§ WHAT IS BEING ASKED: Copy exactly, please, each line of the data below until the line that contains "3. dTDP-4-oxo-6-deoxy-D-glucose <=>" has been copied, beginning at the top.

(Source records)
————————

A KEGG organism pathway
Organism: Streptomyces violaceusniger (Prokaryotes > Bacteria > Actinomycetota > Streptomyces)

## Reaction sequence 1
1. D-Glucose 1-phosphate => dTDP-glucose. dTTP + D-Glucose 1-phosphate <=> Diphosphate + dTDP-glucose (R02328, EC 2.7.7.24). Catalysed by glucose-1-phosphate thymidylyltransferase: Strvi_3793.
2. dTDP-glucose => dTDP-4-oxo-6-deoxy-D-glucose. dTDP-glucose <=> dTDP-4-oxo-6-deoxy-D-glucose + H2O (R06513, EC 4.2.1.46). Catalysed by dTDP-glucose 4,6-dehydratase: Strvi_3794, Strvi_3444.
3. dTDP-4-oxo-6-deoxy-D-glucose <=> dTDP-4-dehydro-beta-L-rhamnose (R06514, EC 5.1.3.13). Catalysed by dTDP-4-dehydrorhamnose 3,5-epimerase: Strvi_5617.
4. dTDP-4-dehydro-beta-L-rhamnose => dTDP-L-rhamnose. Reaction R02777. No gene of this genome is placed on this step.

## Further reactions
dTDP-4-oxo-6-deoxy-D-glucose => dTDP-3,4-dioxo-2,6-dideoxy-D-glucose. dTDP-4-oxo-6-deoxy-D-glucose <=> dTDP-3,4-dioxo-2,6-dideoxy-D-glucose + H2O (R05518, EC 4.2.1.159). Catalysed by dTDP-4-dehydro-6-deoxy-alpha-D-glucopyranose 2,3-dehydratase: Strvi_3809.
dTDP-3,4-dioxo-2,6-dideoxy-D-glucose => dTDP-4-oxo-2,6-dideoxy-D-allose. dTDP-3,4-dioxo-2,6-dideoxy-D-glucose + NADPH + H+ <=> dTDP-4-oxo-2,6-dideoxy-D-allose + NADP+ (R11051, EC 1.1.1.-). Catalysed by NDP-hexose C3-ketoreductase / dTDP-4-oxo-2-deoxy-alpha-D-pentos-2-ene 2,3-reductase: Strvi_3808.
dTDP-4-oxo-2-deoxy-alpha-D-pentos-2-ene => dTDP-4-oxo-2-deoxy-beta-L-xylose. dTDP-4-oxo-2-deoxy-alpha-D-pentos-2-ene + NADPH + H+ <=> dTDP-4-oxo-2-deoxy-beta-L-xylose + NADP+ (R11474, EC 1.1.1.-). Catalysed by NDP-hexose C3-ketoreductase / dTDP-4-oxo-2-deoxy-alpha-D-pentos-2-ene 2,3-reductase: Strvi_3808.
dTDP-6-deoxy-beta-L-talose <=> dTDP-L-rhamnose (R10279, EC 5.1.3.25). Catalysed by dTDP-L-rhamnose 4-epimerase: Strvi_2325.

## Compounds on the map
D-Glucose 1-phosphate; dTDP-4-dehydro-beta-L-rhamnose; dTDP-glucose; dTDP-6-deoxy-beta-L-talose; dTDP-L-rhamnose; dTDP-4-amino-4,6-dideoxy-D-glucose; dTDP-D-glucuronate; dTDP-3,4-dioxo-2,6-dideoxy-D-glucose; dTDP-D-fucose; dTDP-4-dimethylamino-4,6-dideoxy-5-C-methyl-D-allose; dTDP-4-oxo-5-C-methyl-L-rhamnose; dTDP-4-amino-4,6-dideoxy-5-C-methyl-D-allose; dTDP-4-oxo-6-deoxy-D-glucose; dTDP-3-oxo-6-deoxy-D-glucose; dTDP-3-oxo-4,6-dideoxy-D-glucose; dTDP-3-amino-3,4,6-trideoxy-D-glucose; dTDP-D-desosamine; dTDP-6-deoxy-D-allose; dTDP-3-methyl-4-oxo-2,6-dideoxy-L-allose; dTDP-L-mycarose; Maltol; dTDP-L-megosamine; dTDP-L-olivose; dTDP-L-oleandrose; dTDP-4-oxo-2,6-dideoxy-D-glucose; dTDP-3-amino-3,6-dideoxy-D-glucose; dTDP-4-oxo-6-deoxy-D-allose; dTDP-4-oxo-2,6-dideoxy-L-mannose; dTDP-4-oxo-2,6-dideoxy-D-allose; dTDP-D-mycaminose; dTDP-3-amino-2,3,6-trideoxy-4-keto-D-glucose; dTDP-5-dimethyl-L-lyxose; dTDP-3-oxo-2,6-dideoxy-D-glucose; dTDP-2,6-dideoxy-D-kanosamine; dTDP-D-angolosamine; dTDP-4-oxo-2,3,6-trideoxy-D-glucose; dTDP-4-amino-2,3,4,6-tetradeoxy-D-glucose; dTDP-D-forosamine; dTDP-3-methyl-4-oxo-2,6-dideoxy-D-glucose; dTDP-3-amino-3,6-dideoxy-alpha-D-galactopyranose; dTDP-3-dimethylamino-3,6-dideoxy-alpha-D-galactopyranose; dTDP-3-dehydro-6-deoxy-alpha-D-galactopyranose; dTDP-3-acetamido-3,6-dideoxy-alpha-D-galactopyranose; dTDP-alpha-D-fucofuranose; dTDP-3-O-methyl-4-oxo-2,6-dideoxy-L-mannose; dTDP-3-N,N-dimethylamino-2,3,6-trideoxy-4-keto-D-glucose; dTDP-3-N,N-dimethylamino-4-oxo-2,3,6-trideoxy-L-allose; dTDP-4-hydroxyamino-4,6-dideoxy-alpha-D-glucose; dTDP-4-deoxy-4-thio-alpha-D-digitoxose; dTDP-3-O-methyl-beta-L-rhamnose; dTDP-4-oxo-alpha-D-xylose; dTDP-4-oxo-2-deoxy-alpha-D-pentos-2-ene; dTDP-4-oxo-2-deoxy-beta-L-xylose; dTDP-4-amino-2,4-dideoxy-beta-L-xylose; dTDP-4-methylamino-2,4-dideoxy-beta-L-xylose; dTDP-4-ethylamino-3-O-methyl-2,4-dideoxy-L-threo-pentopyranose; dTDP-3-methyl-4-oxo-alpha-D-ribopyranose; dTDP-madurosamine

Name of this pathway: Polyketide sugar unit biosynthesis - Streptomyces violaceusniger
KEGG pathway svl00523
Class: Metabolism > Metabolism of terpenoids and polyketides

## Related pathways
Novobiocin biosynthesis; Amino sugar and nucleotide sugar metabolism; Streptomycin biosynthesis; Biosynthesis of enediyne antibiotics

————————

§ ANSWER TO THE PROBLEM:
A KEGG organism pathway
Organism: Streptomyces violaceusniger (Prokaryotes > Bacteria > Actinomycetota > Streptomyces)

## Reaction sequence 1
1. D-Glucose 1-phosphate => dTDP-glucose. dTTP + D-Glucose 1-phosphate <=> Diphosphate + dTDP-glucose (R02328, EC 2.7.7.24). Catalysed by glucose-1-phosphate thymidylyltransferase: Strvi_3793.
2. dTDP-glucose => dTDP-4-oxo-6-deoxy-D-glucose. dTDP-glucose <=> dTDP-4-oxo-6-deoxy-D-glucose + H2O (R06513, EC 4.2.1.46). Catalysed by dTDP-glucose 4,6-dehydratase: Strvi_3794, Strvi_3444.
3. dTDP-4-oxo-6-deoxy-D-glucose <=> dTDP-4-dehydro-beta-L-rhamnose (R06514, EC 5.1.3.13). Catalysed by dTDP-4-dehydrorhamnose 3,5-epimerase: Strvi_5617.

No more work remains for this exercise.